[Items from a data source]
One subsystem of GCF_020709245.1 (pascalaldo/bigg_models_data), a genome-scale metabolic model of an organism or community that the file does not name: 11 reactions and 17 genes.
The model file names no subsystems; reactions are grouped by the subsystem or pathway that their identifiers have in BiGG, VMH, KEGG or MetaCyc.

- 4-Hydroxy-L-threonine <-> Glycolaldehyde + Glycine in the cytosol. 4-hydroxy-L-threonine aldolase, no gene assigned.
- L-Alanine + Glyoxylate <-> Glycine + Pyruvate in the cytosol. Alanine glyoxylate aminotransferase  irreversible (EC 2.6.1.44), encoded by CLOINNGCF_020709245_06540.
- L-Serine + 5,6,7,8-Tetrahydrofolate <-> Glycine + H2O + 5,10-Methylenetetrahydrofolate in the cytosol. Glycine hydroxymethyltransferase, reversible (EC 2.1.2.1), encoded by CLOINNGCF_020709245_00390.
- NADP+ + D-Serine <-> 2-Aminomalonate semialdehyde + H+ + NADPH in the cytosol. D-serine dehydrogenase, encoded by CLOINNGCF_020709245_09630.
- NADP+ + L-Serine <-> 2-Aminomalonate semialdehyde + H+ + NADPH in the cytosol. L-serine dehydrogenase (EC 1.1.1.276), encoded by CLOINNGCF_020709245_09630.
- ATP + (R)-Glycerate -> D-Glycerate 2-phosphate + ADP + H+ in the cytosol. Glycerate kinase (EC 2.7.1.165, 2.7.1.31), encoded by CLOINNGCF_020709245_02290.
- L-Aspartate 4-semialdehyde + H+ + NADH -> L-Homoserine + NAD+ in the cytosol. Homoserine dehydrogenase  NADH   irreversible (EC 1.1.1.3), encoded by CLOINNGCF_020709245_11160.
- 3-Phospho-D-glycerate + NAD+ -> 3-Phosphohydroxypyruvate + H+ + NADH in the cytosol. Phosphoglycerate dehydrogenase (EC 1.1.1.95), encoded by CLOINNGCF_020709245_00130 or CLOINNGCF_020709245_00180 or CLOINNGCF_020709245_03965 or CLOINNGCF_020709245_05975 or CLOINNGCF_020709245_08425 or CLOINNGCF_020709245_08795 or (CLOINNGCF_020709245_08795 and CLOINNGCF_020709245_13315).
- 3-Phosphohydroxypyruvate + L-Glutamate -> 2-Oxoglutarate + O-Phospho-L-serine in the cytosol. Phosphoserine transaminase (EC 2.6.1.52), encoded by CLOINNGCF_020709245_03970.
- H2O + O-Phospho-L-serine -> Phosphate + L-Serine in the cytosol. Phosphoserine phosphatase (L-serine) (EC 3.1.3.3), encoded by CLOINNGCF_020709245_02685.
- L-Serine -> Ammonium + Pyruvate in the cytosol. L-serine deaminase (EC 4.3.1.15, 4.3.1.17, 4.3.1.19), encoded by CLOINNGCF_020709245_04780 or CLOINNGCF_020709245_12385 or CLOINNGCF_020709245_19225.

Genes: CLOINNGCF_020709245_06540, CLOINNGCF_020709245_09630, CLOINNGCF_020709245_00390, CLOINNGCF_020709245_02290, CLOINNGCF_020709245_11160, CLOINNGCF_020709245_00130, CLOINNGCF_020709245_00180, CLOINNGCF_020709245_03965, CLOINNGCF_020709245_05975, CLOINNGCF_020709245_08425, CLOINNGCF_020709245_08795, CLOINNGCF_020709245_13315, CLOINNGCF_020709245_03970, CLOINNGCF_020709245_02685, CLOINNGCF_020709245_04780, CLOINNGCF_020709245_12385, CLOINNGCF_020709245_19225

Subsystem: Glycine and Serine Metabolism
One subsystem of KBase model GCF_000202635.1, a genome-scale metabolic model of Microbacterium testaceum StLB037: 3 reactions and 1 gene.
The model file names no subsystems; reactions are grouped by the subsystem or pathway that their identifiers have in BiGG, VMH, KEGG or MetaCyc.

1. Geranylgeranyl-diphosphate:geranylgeranyl-diphosphate geranylgeranyltransferase, EC 2.5.1.32, 2.5.1.99
   2 Geranylgeranyl diphosphate → PPi + H+ + Prephytoene diphosphate  (cytosol)
   Genes: MTES_RS15455

2. prephytoene diphosphate:geranylgeranyl-diphosphate geranylgeranyltransferase, EC 2.5.1.32
   Prephytoene diphosphate → PPi + H+ + 15-cis-Phytoene  (cytosol)
   Genes: MTES_RS15455

3. prephytoene diphosphate:geranylgeranyl-diphosphate geranylgeranyltransferase, EC 2.5.1.32
   Prephytoene diphosphate → PPi + H+ + Phytoene  (cytosol)
   Genes: MTES_RS15455

Subsystem: Carotenoid biosynthesis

#### [Your objective]
Return the number of lines in the records holding the string "genome", without any other words.

#### [Answer for this exercise]
2